事も無げにそう答える榊原。マジかよ、俺は近い未来に起こりうる事態に眉間を抑えるのでした。


「ちょっといいかしら?」

時は過ぎて帰りのHR終了後、俺はクラスメートの女子に囲まれるという事態に陥っているのでありました。

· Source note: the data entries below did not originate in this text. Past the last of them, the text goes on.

High expression (738):
ZSCAN5B, HMGCR, DMAC2, TLE1, MECOM, TMEM101, CDR2L, SNORD35A, LOC100506257, CCDC134, NEDD9, MFHAS1, LOC389906, LAMC1, ZBTB10, VWA1, TMEM52, KCNC4, FABP3, PAQR7, RIMKLB, TNFRSF10C, DDX52, TOR2A, SLC16A5,
ANO7, SKI, DAPK1, KIAA0513, OTUD1, FBXO8, ISYNA1, TMEM184B, ZDHHC7, GSK3A, ZNF628, PLXNB2, HM13, HIBADH, AGRN, B3GALT6, NMU, TNFRSF10D, EPS8L2, MYNN, NPAS1, ATRN, CDK11B, PTRH1, ZNF212,
PLD3, NT5C, DEPDC1B, PNKP, CAPS, ARHGAP29, AP2A2, POU5F1, SEMA3G, CEP44, BICDL3P, CCNE1, MTA3, LSM4, JUND, GGN, CHID1, HSPA2, DNAJB13, RECQL5, KCTD1, PRKCZ, SMIM5, LOC284023, C1orf159,
RAPGEF6, SDF4, SLC35F5, MTM1, PAX8, GALK1, PLCB4, FAAP20, PLIN4, PHLDA3, RNF215, MACROD2, TNFRSF18, ZNF444, INTS11, MDM2, CLEC16A, TUT7, SESTD1, BAX, GPRC5B, ELOVL7, BAIAP3, SSBP4, PORCN,
ELP3, CDK11A, KIF21A, TBC1D12, SSU72, PAPOLA, RABAC1, SOCS3, PPFIBP1, CASKIN2, RPS19, APOL1, EPS8L1, VCAN, GALNT11, GP6, NOS1AP, ANK3, COL4A2, CLSTN1, SYNRG, CERCAM, ATP11A, IQCN, LAMA5,
ZSCAN5A, FDXR, LOC100506504, KAZN, HSPG2, PTK7, NAT14, REX1BD, BCAM, EFNA5, GGA3, MOAP1, TCF20, MT1F, MAP3K10, LAMB1, NUDT18, OPHN1, WWTR1, PLEKHN1, KCTD17, CD151, SHANK3, GYS1, F11R,
AURKAIP1, C1orf226, KNDC1, GPX3, RNF144B, ADAM32, HYAL1, ABCC5, PDZD2, TSEN54, A4GALT, LZTS3, COL18A1, NID2, PUSL1, NOSIP, FHIP2B, SRGAP1, AP5B1, CYREN, FAM131A, MYADM, B4GALNT3, PLTP, LOC100131262,
MICALL1, SERTAD1, LDLRAD2, RHPN2, ZNF783, ZNF574, GDF11, AKT2, ITGB8, REXO4, SMC5-DT, REEP4, RASSF7, GGT7, RGS10, DNAJC14, PPP1R12C, SPON1, MYH14, MRPL20, SFXN2, MAGIX, SMURF1, TBL3, MXRA8,
VWA7, LOC148413, SCARNA27, LIMK2, CRELD2, CYB5R3, MINDY2, SHROOM3, RDH10, KPTN, UBA52, DRC1, PDIA4, NR4A1, EEF2K, IMPA2, SEMA4F, DDOST, ZNF784, PIDD1, PLIN5, ZNRF3, PRR5-ARHGAP8, PEF1, NOC2L,
FSCN2, SHKBP1, CNKSR3, FNDC3B, PHACTR2, EIF4E3, EVA1B, PTGS1, ANXA4, ANKRD33B, ELL, MINDY4, SYTL1, TRAFD1, WNK2, PLK3, GNAI1, CCAR2, UXS1, ALG12, ADCY9, TEAD4, CNOT3, PPP1R13B, CIC,
HSPA12A, PHF8, PGGHG, KLHL29, DQX1, LINC00963, PSAT1, SARS2, MTMR10, LOC100128077, FLJ45513, RAB5B, SLC17A7, SLC37A3, H3-3B, UBE2H, THSD1, BAIAP2L2, RHBDF2, APLP2, TPTE2P5, CLCF1, AHCY, TTC7A, SLC3A1,
YBX3, EPAS1, CCNT2-AS1, CD81, FKBP8, CYP2D7, SNAI1, PKP4, SLC39A14, GAREM1, PNMA1, ADAM11, MTG1, PERM1, LOC100505716, ZFPL1, FGF18, TMEM39B, MED25, RAB42, IBA57, ARFGEF1, PEDS1, TNNC1, EEF1A2,
PITPNM1, INMT-MINDY4, IL6R, IFI30, XYLT2, YDJC, RDH13, WDR91, MRPS7, CNOT11, FKRP, AJM1, SLC29A2, CNDP2, PUS7, KIZ, ARVCF, C2orf81, FGFR3, ORMDL2, CP, ZFAND5, SMKR1, PLAGL1, ZNF837,
ZDHHC24, USP46-DT, FBXO42, SGSH, SLC7A5, CLASRP, GLIS3, NIPSNAP1, FADS3, SIRAL2, SLC60A1, RNF185, RNASEH2C, RRP7BP, RAB24, SGK2, PROSER3, PLXNB1, DENND5B, WTIP, PSTPIP2, PRMT1, COQ8B, CDKN2AIP, ROBO3,
ADD3-AS1, DVL1, G6PC3, NADK, IPO4, FZD5, FAM171A2, NFKBID, TMEM198B, ERI3, SSC4D, IGF2BP2, SIK3, KXD1, SLC4A3, LEMD2, UBE2J2, LNPEP, DGCR2, CAPZA2, KDELR1, CLINT1, GRHPR, CATSPERG, MIB2,
DYNLT4, ANXA11, KIAA1217, TOMM5, KMT5C, CIMIP2B, NYAP1, IGFBP3, ABHD11, TMC4, LOC100507656, RALGAPA2, BAIAP2, MED20, HAUS5, PAQR6, GAA, MLXIPL, SLC25A30, CTU1, SDC4, SAMD11, ZNF787, PLA2G15, ATXN7L3B,
MTMR3, CCS, AKAP19, RING1, AGAP3, PYM1, NAT9, ZNF526, CYP2D6, ALDH16A1, CTXN1, LOC100506235, CHCHD10, HMGA1P8, NPC1L1, TET3, PSKH1, CCNL2, EFNB3, PRKCI, MDK, JMJD8, EGFL7, LLGL2, CRAMP1,
TEAD2, NUCB1, FAM3C, RNASET2, CENPBD2P, SCPEP1, SLC16A8, MGAT3, PLEKHM2, SLC5A4, LGR4, SNX2, TST, PDXDC2P, FIS1, EEF1E1, ERF, SPHK2, SFT2D3, CHKB, LDHD, SIRPB2, ELK4, DMKN, ACVR1B,
IQCK, FGFR4, FBXO24, FBXW4P1, CHST6, B9D2, DEGS1, SPRY1, SORBS3, GRID2IP, EP300, REP15, EEF1E1-BLOC1S5, RASL11B, SLC45A4, SAP30BP, RALY, EPPK1, RNF157-AS1, TSPAN10, TRABD, PICK1, MST1, SMIM13, ITGAV,
PAPLN, LMBR1, CRPPA, FUT4, TRAF7, SLC5A3, MBNL3, ACY1, TJP1, ZBTB5, JAG2, PES1, ANKRD31, ANO9, ADD3, GCC2, GJC1, ZNF880, CASZ1, KCTD11, MIDEAS, ADAMTSL5, LOC644762, ADCY6, SLC25A15,
TSPAN14, ZHX3, HYAL2, SELENOO, SLC26A2, TMEM168, ISOC2, ALG1L2, GRB7, AIF1L, OSER1, GPR146, GDF1, SLC29A3, MIR4701, BTBD3, MAPK12, PRR14L, TRIM28, AARS2, NEU1, RFX2, GLRX, AK7, CDK2AP2,
ZNF581, PPDPF, GRIN2D, MPST, P3H4, ZNG1B, M1AP, TMEM256, PPM1B, CERS1, SMPD4, RAPH1, PLAGL2, ABHD14A-ACY1, GREP1, MSRB1, SCAF1, SLC39A1, ZBTB17, HSPBP1, ACAD11, ID1, SOWAHC, TNNT1, BCR,
QSOX2, LINC01176, AKAP7, SLC25A1, JPT2, BICRA, HSPA5, SNX24, EML2, FIBP, PTP4A3, NECAB3, LRRC73, TAF10, PRODH, COLGALT1, BBC3, SNORD35B, APOL2, ADISSP, NCOA4, MAPK8IP3, PI4KA, MARK4, ACMSD,
WFDC21P, FAM234A, PPP1R3B, ACAP3, CREBBP, CRLF1, SLC25A39, NUDT14, USP33, LOC100130428, ATAD3A, PAK4, GRIN3B, KRABD3, PDLIM2, TOB2, RAPGEF3, B3GNT7, PLAG1, ADAMTS13, LENG9, HOMER1, MPV17L2, ATXN7L1, DNPH1,
CEP170B, PRR7, MT-TL1, STUB1, CEBPB, GNS, ZNF446, CDIP1, NCOA3, C12orf75, BCL2L12, SFT2D2, TIAM1, MAPK15, MKRN1, ODAD1, PPP6R2, GDF15, RPL23AP64, GSTP1, KCTD2, TAF4, DOCK6, PLOD1, ARMC7,
ZNF503, SIPA1, LOC389247, EGR1, VAV2, PEX10, MSI1, EMID1, MLF1, NR6A1, LOC692247, ARHGEF16, SQLE, LOC100287837, POFUT1, NPHP1, SLC44A1, STRN4, JMY, MOGS, CREG1, JOSD2, OAF, EPOP, DENND6B,
UNK, CHCHD7, LMNTD2, CCND3, SLC43A2, SFXN5, MEGF6, TRMT2A, PLEKHA7, UBAP1, BRD1, LAD1, MRPS6, PTPRS, ASS1, MELTF-AS1, LRRC56, INPP5J, NOTCH1, DOLK, KLC3, CCNG2, EBLN3P, FBF1, ANKS1A,
IGFBP7, LOC90834, RHOT2, NDUFAF8, ERLIN2, NOTUM, CENPT, AKAP5, GLMP, DIPK1B, NPRL3, TINAGL1, DMAP1, FBL, TMCC3, CDKL5, H6PD, SERINC5, SLC2A4, ARID3A, ECE1, FBRSL1, PDE4C, ANTKMT, SYNE4,
WFIKKN1, DNAAF3, MIR4749, CAMTA1, SNAPC4, MIR1281, CFAP157, TMEM201, NUTF2, ATF3, NPHP3-ACAD11, TBCB, CDK20, CHRD, SYNE2, MAFF, ACVR1C, PGS1, SMARCB1, PISD, CCDC13, PNPLA2, LAMP2, SLC2A4RG, LRFN1,
GCA, SLC35E2B, C1QTNF12, ZMYND8, SLC25A13, BIN3, SEMA4A, SLC30A1, F2RL1, SCARNA13, TAB1, IL17RA, SMARCD3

「あなた昨日のお披露目にいなかったわよね?本当にウチの学校の外部進学生徒なの?
入学案内パンフレットにもあなたの写真なんて見当たらなかったんだけど?」

Oh~、何と言う事でしょう。あまりに気合を入れた写真撮影を行った為、本人と認識して貰えない問題がココでも勃発です。
だから真弓ちゃんやり過ぎなんだって。(涙)

「さっき小山君にも確認したんだけど、貴方みたいな生徒に見覚えはないって。
あなた後から裏口入学とかした口じゃないでしょうね?」

小山君?あ~、さっきからこちらをニヤニヤした顔で見てる性格の悪そうな野郎か。
まぁ、その辺は何とでも言えるし俺も彼の事知らないし、嘘は言ってないわな~。

う~ん、面倒だな~。
俺はポケットからスマホを取り出し一本の電話を掛けた。